Kristian Skogsrud

Personal information
- Date of birth: 2 February 1985 (age 41)
- Place of birth: Tangen, Norway
- Height: 1.80 m (5 ft 11 in)
- Position: Midfielder

Team information
- Current team: Ottestad

Senior career*
- Years: Team / Apps / (Gls)
- 2002–2006: Ham-Kam / 4 / (0)
- 2003: → Oslo Øst (loan)
- 2004–2005: → Eidsvold Turn (loan)
- 2007–2008: Eidsvold Turn
- 2009–: Ottestad

= Kristian Skogsrud =

Norwegian footballer (born 1985)

Kristian Skogsrud (born 2 February 1985) is a Norwegian footballer who played as a midfielder for Ham-Kam in Tippeligaen.

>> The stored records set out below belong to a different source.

Organism: Eragrostis curvula
Source: MapMan bin assignment (PLAZA 5.0)

Genes assigned to this bin (4):
EJB05_19787, EJB05_50606, EJB05_48391, EJB05_45007

MapMan bin: Protein biosynthesis > ribosome biogenesis > large ribosomal subunit (LSU) > LSU proteome > component RPL31
Identifier: 17.1.2.1.32
Parent terms: is a Protein biosynthesis > ribosome biogenesis > large ribosomal subunit (LSU) > LSU proteome
MapMan bin: Protein homeostasis > protein quality control > ER Quality Control (ERQC) machinery > calnexin/calreticulin chaperone system > alpha-1,2 exomannosidase (MNL)
Species: Lupinus albus
Database: MapMan bin assignment (PLAZA 5.0)
Identifier: 19.1.1.1.4
Parent terms: is a Protein homeostasis > protein quality control > ER Quality Control (ERQC) machinery > calnexin/calreticulin chaperone system

Genes assigned to this bin (2):
- Lalb_Chr02g0150021
- Lalb_Chr12g0201401
A KEGG organism pathway
Organism: Aspergillus flavus (Eukaryotes > Fungi > Ascomycetes > Eurotiomycetes)

Reactions
- Acetyl phosphate <=> Acetate. ATP + Acetate <=> ADP + Acetyl phosphate (R00315, EC 2.7.2.1). Catalysed by acetate kinase: AFLA_001062.
- L-Cysteine => 3-Sulfino-L-alanine. L-Cysteine + Oxygen <=> 3-Sulfino-L-alanine (R00893, EC 1.13.11.20). Catalysed by cysteine dioxygenase: AFLA_009988, AFLA_010970.
- L-Cysteate => Taurine. L-Cysteate <=> Taurine + CO2 (R01682, EC 4.1.1.15). Catalysed by glutamate decarboxylase: AFLA_001023, AFLA_003348, AFLA_003519, AFLA_013185.
- L-Glutamate => 2-Oxoglutarate. L-Glutamate + NAD+ + H2O <=> 2-Oxoglutarate + Ammonia + NADH + H+ (R00243, EC 1.4.1.2). Catalysed by glutamate dehydrogenase: AFLA_012851.
- Taurine => 5-L-Glutamyl-taurine. (5-L-Glutamyl)-peptide + Taurine <=> Peptide + 5-L-Glutamyl-taurine (R01687, EC 2.3.2.2). Catalysed by gamma-glutamyltranspeptidase / glutathione hydrolase: AFLA_002956, AFLA_006885, AFLA_009740, AFLA_011146.
- 3-Sulfino-L-alanine => Hypotaurine. 3-Sulfino-L-alanine <=> Hypotaurine + CO2 (R02466, EC 4.1.1.15). Catalysed by glutamate decarboxylase: AFLA_001023, AFLA_003348, AFLA_003519, AFLA_013185.

The pathway described above: Taurine and hypotaurine metabolism - Aspergillus flavus
KEGG pathway afv00430
Class: Metabolism > Metabolism of other amino acids
A KEGG organism pathway
Organism: Aquidulcibacter paucihalophilus (Prokaryotes > Bacteria > Alphaproteobacteria > Aquidulcibacter)

[Reactions]
- L-Selenocysteine => L-Alanine + Hydrogen selenide. L-Selenocysteine + Reduced acceptor <=> Hydrogen selenide + L-Alanine + Acceptor (R03599, EC 4.4.1.16). Catalysed by cysteine desulfurase / selenocysteine lyase: KB221_06680.
- Hydrogen selenide => Selenophosphoric acid. ATP + Hydrogen selenide + H2O <=> AMP + Selenophosphoric acid + Orthophosphate (R03595, EC 2.7.9.3). Catalysed by selenide, water dikinase: selD (KB221_04110).
- Selenate => Adenylyl selenate. ATP + Selenate <=> Diphosphate + Adenylyl selenate (R04929, EC 2.7.7.4). Catalysed by bifunctional enzyme CysN/CysC: cysC (KB221_12005); sulfate adenylyltransferase subunit 2: cysD (KB221_12000).
- Se-Methyl-L-selenocysteine => Methaneselenol. Se-Methyl-L-selenocysteine + H2O <=> Pyruvate + Ammonia + Methaneselenol (R09366, EC 4.4.1.1). Catalysed by cystathionine gamma-lyase: KB221_05655.
- L-Selenocysteine => L-Selenocystathionine. O-Phosphorylhomoserine + L-Selenocysteine <=> L-Selenocystathionine + Orthophosphate (R04944, EC 2.5.1.48). Catalysed by cystathionine gamma-synthase: metB (KB221_03650).
- L-Selenocystathionine => Selenohomocysteine. L-Selenocystathionine + H2O <=> Selenohomocysteine + Ammonia + Pyruvate (R04941, EC 4.4.1.13). Catalysed by cysteine-S-conjugate beta-lyase: metC (KB221_10035).
- Selenohomocysteine => L-Selenomethionine. Selenohomocysteine + 5-Methyltetrahydropteroyltri-L-glutamate <=> L-Selenomethionine + Tetrahydropteroyltri-L-glutamate (R09365, EC 2.1.1.13). Catalysed by 5-methyltetrahydrofolate--homocysteine methyltransferase: metH (KB221_06040), KB221_06045.
- L-Selenomethionine => Methaneselenol. L-Selenomethionine + H2O <=> Methaneselenol + Ammonia + 2-Oxobutanoate (R04770, EC 4.4.1.1, 4.4.1.11). Catalysed by cystathionine gamma-lyase: KB221_05655; methionine-gamma-lyase: KB221_10050.
- L-Selenomethionine => Selenomethionyl-tRNA(Met). ATP + L-Selenomethionine + tRNA(Met) <=> AMP + Diphosphate + Selenomethionyl-tRNA(Met) (R04773, EC 6.1.1.10). Catalysed by methionyl-tRNA synthetase: metG (KB221_11105).
- L-Selenocysteine => L-Selenocystathionine. O-Succinyl-L-homoserine + L-Selenocysteine <=> L-Selenocystathionine + Succinate (R04946, EC 2.5.1.48). Catalysed by cystathionine gamma-synthase: metB.
- Selenite => Hydrogen selenide. Hydrogen selenide + 3 NADP+ + 3 H2O <=> Selenite + 3 NADPH + 5 H+ (R03596, EC 1.8.1.9). Catalysed by thioredoxin reductase (NADPH): KB221_03725, trxB (KB221_04075).
- Methylselenic acid => Methaneselenol. 2 NADPH + 2 H+ + Methylselenic acid <=> 2 NADP+ + 2 H2O + Methaneselenol (R09372, EC 1.8.1.9). Catalysed by thioredoxin reductase (NADPH): KB221_03725, trxB.

Name of this pathway: Selenocompound metabolism - Aquidulcibacter paucihalophilus
KEGG pathway apah00450
Class: Metabolism > Metabolism of other amino acids
# Porphyrin metabolism - Abyssicoccus albus
KEGG pathway sbac00860
Organism: Abyssicoccus albus (Prokaryotes > Bacteria > Bacilli > Abyssicoccus)
Class: Metabolism > Metabolism of cofactors and vitamins

## Heme biosynthesis, bacteria, glutamyl-tRNA => coproporphyrin III => heme (module M00926, complete in this genome)
(1) L-Glutamyl-tRNA(Glu) => (S)-4-Amino-5-oxopentanoate. L-Glutamyl-tRNA(Glu) + NADPH + H+ <=> (S)-4-Amino-5-oxopentanoate + tRNA(Glu) + NADP+ (R04109, EC 1.2.1.70). Catalysed by glutamyl-tRNA reductase: BVH56_05415.
(2) (S)-4-Amino-5-oxopentanoate => 5-Aminolevulinate. 5-Aminolevulinate <=> (S)-4-Amino-5-oxopentanoate (R02272, EC 5.4.3.8). Catalysed by glutamate-1-semialdehyde 2,1-aminomutase: BVH56_02205, BVH56_05390.
(3) 5-Aminolevulinate => Porphobilinogen. 2 5-Aminolevulinate <=> Porphobilinogen + 2 H2O (R00036, EC 4.2.1.24). Catalysed by porphobilinogen synthase: BVH56_05395.
(4) Porphobilinogen => Hydroxymethylbilane. 4 Porphobilinogen + H2O <=> Hydroxymethylbilane + 4 Ammonia (R00084, EC 2.5.1.61). Catalysed by hydroxymethylbilane synthase: BVH56_05405.
(5) Hydroxymethylbilane => Uroporphyrinogen III. Hydroxymethylbilane <=> Uroporphyrinogen III + H2O (R03165, EC 4.2.1.75). Catalysed by uroporphyrinogen-III synthase: BVH56_05400.
(6) Uroporphyrinogen III => Coproporphyrinogen III. Uroporphyrinogen III <=> Coproporphyrinogen III + 4 CO2 (R03197, EC 4.1.1.37). Catalysed by uroporphyrinogen decarboxylase: BVH56_02480.
(7) Coproporphyrinogen III => Coproporphyrin III. Coproporphyrinogen III + 3 Oxygen <=> Coproporphyrin III + 3 Hydrogen peroxide (R04178, EC 1.3.3.15). Catalysed by protoporphyrinogen/coproporphyrinogen III oxidase: BVH56_02490.
(8) Coproporphyrin III => Fe-coproporphyrin III. Fe-coproporphyrin III + 2 H+ <=> Coproporphyrin III + Fe2+ (R11329, EC 4.99.1.9). Catalysed by protoporphyrin/coproporphyrin ferrochelatase: BVH56_02485.
(9) Fe-coproporphyrin III => Heme. Fe-coproporphyrin III + 2 Hydrogen peroxide <=> Heme + 2 CO2 + 4 H2O (R11522, EC 1.3.98.5). Catalysed by hydrogen peroxide-dependent heme synthase: BVH56_01105.

## Heme biosynthesis, plants and bacteria, glutamate => heme (module M00121, partly present)
(1) L-Glutamate => L-Glutamyl-tRNA(Glu). Reaction R05578. No gene of this genome is placed on this step.
(2) L-Glutamyl-tRNA(Glu) => (S)-4-Amino-5-oxopentanoate. Reaction R04109 (BVH56_05415), as in step 1 of module M00926.
(3) (S)-4-Amino-5-oxopentanoate => 5-Aminolevulinate. Reaction R02272 (BVH56_02205, BVH56_05390), as in step 2 of module M00926.
(4) 5-Aminolevulinate => Porphobilinogen. Reaction R00036 (BVH56_05395), as in step 3 of module M00926.
(5) Porphobilinogen => Hydroxymethylbilane. Reaction R00084 (BVH56_05405), as in step 4 of module M00926.
(6) Hydroxymethylbilane => Uroporphyrinogen III. Reaction R03165 (BVH56_05400), as in step 5 of module M00926.
(7) Uroporphyrinogen III => Coproporphyrinogen III. Reaction R03197 (BVH56_02480), as in step 6 of module M00926.
(8) Coproporphyrinogen III => Protoporphyrinogen IX. Reaction R03220 or R06895. No gene of this genome is placed on this step.
(9) Protoporphyrinogen IX => Protoporphyrin. Protoporphyrinogen IX + 3 Oxygen <=> Protoporphyrin + 3 Hydrogen peroxide (R03222, EC 1.3.3.4). Catalysed by protoporphyrinogen/coproporphyrinogen III oxidase: BVH56_02490.
(10) Protoporphyrin => Heme. Protoporphyrin + Fe2+ <=> Heme + 2 H+ (R00310, EC 4.98.1.1). Catalysed by protoporphyrin/coproporphyrin ferrochelatase: BVH56_02485.

## Further reactions
  Fe-coproporphyrin III => Heme. Fe-coproporphyrin III + 2 S-Adenosyl-L-methionine <=> Heme + 2 CO2 + 2 5'-Deoxyadenosine + 2 L-Methionine (R12002, EC 1.3.98.6). Catalysed by AdoMet-dependent heme synthase: BVH56_01795.
  Uroporphyrinogen I => Coproporphyrinogen I. Uroporphyrinogen I <=> Coproporphyrinogen I + 4 CO2 (R04972, EC 4.1.1.37). Catalysed by uroporphyrinogen decarboxylase: BVH56_02480.
  Heme => Heme O. Heme + H2O + trans,trans-Farnesyl diphosphate <=> Heme O + Diphosphate (R07411, EC 2.5.1.141). Catalysed by heme o synthase: BVH56_02990.
  Heme O => Heme A. Heme O + H2O + 2 Acceptor <=> Heme A + 2 Reduced acceptor (R07412, EC 1.17.99.9). Catalysed by heme a synthase: BVH56_02985.

## Modules complete in this genome
  Heme biosynthesis, bacteria, glutamyl-tRNA => coproporphyrin III => heme (M00926)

He was born in Tangen in Stange Municipality and made his senior debut for Ham-Kam in the 1. divisjon match against Hønefoss on 27 October 2002. He joined the first team squad in 2003 and played two Norwegian Cup games and one league game that season, before he was loaned out to Oslo Øst. He then spent time on loan at Eidsvold Turn in 2004 and 2005. He returned to Ham-Kam in 2006, and played his only two Tippeligaen games. Ahead of the 2007 season he joined Eidsvold TF on a permanent basis, together with Pål Ekeberg Schjerve in a swap with Frode Bjørnevik. Ahead of the 2009 season he joined Ottestad IL.

When Vegar Bjerke got injured in 2010, Ham-Kam's head coach Vegard Skogheim approached Ottestad to loan Skogsrud, but Skogsrud stated that he had lost his motivation to play football at a professional level.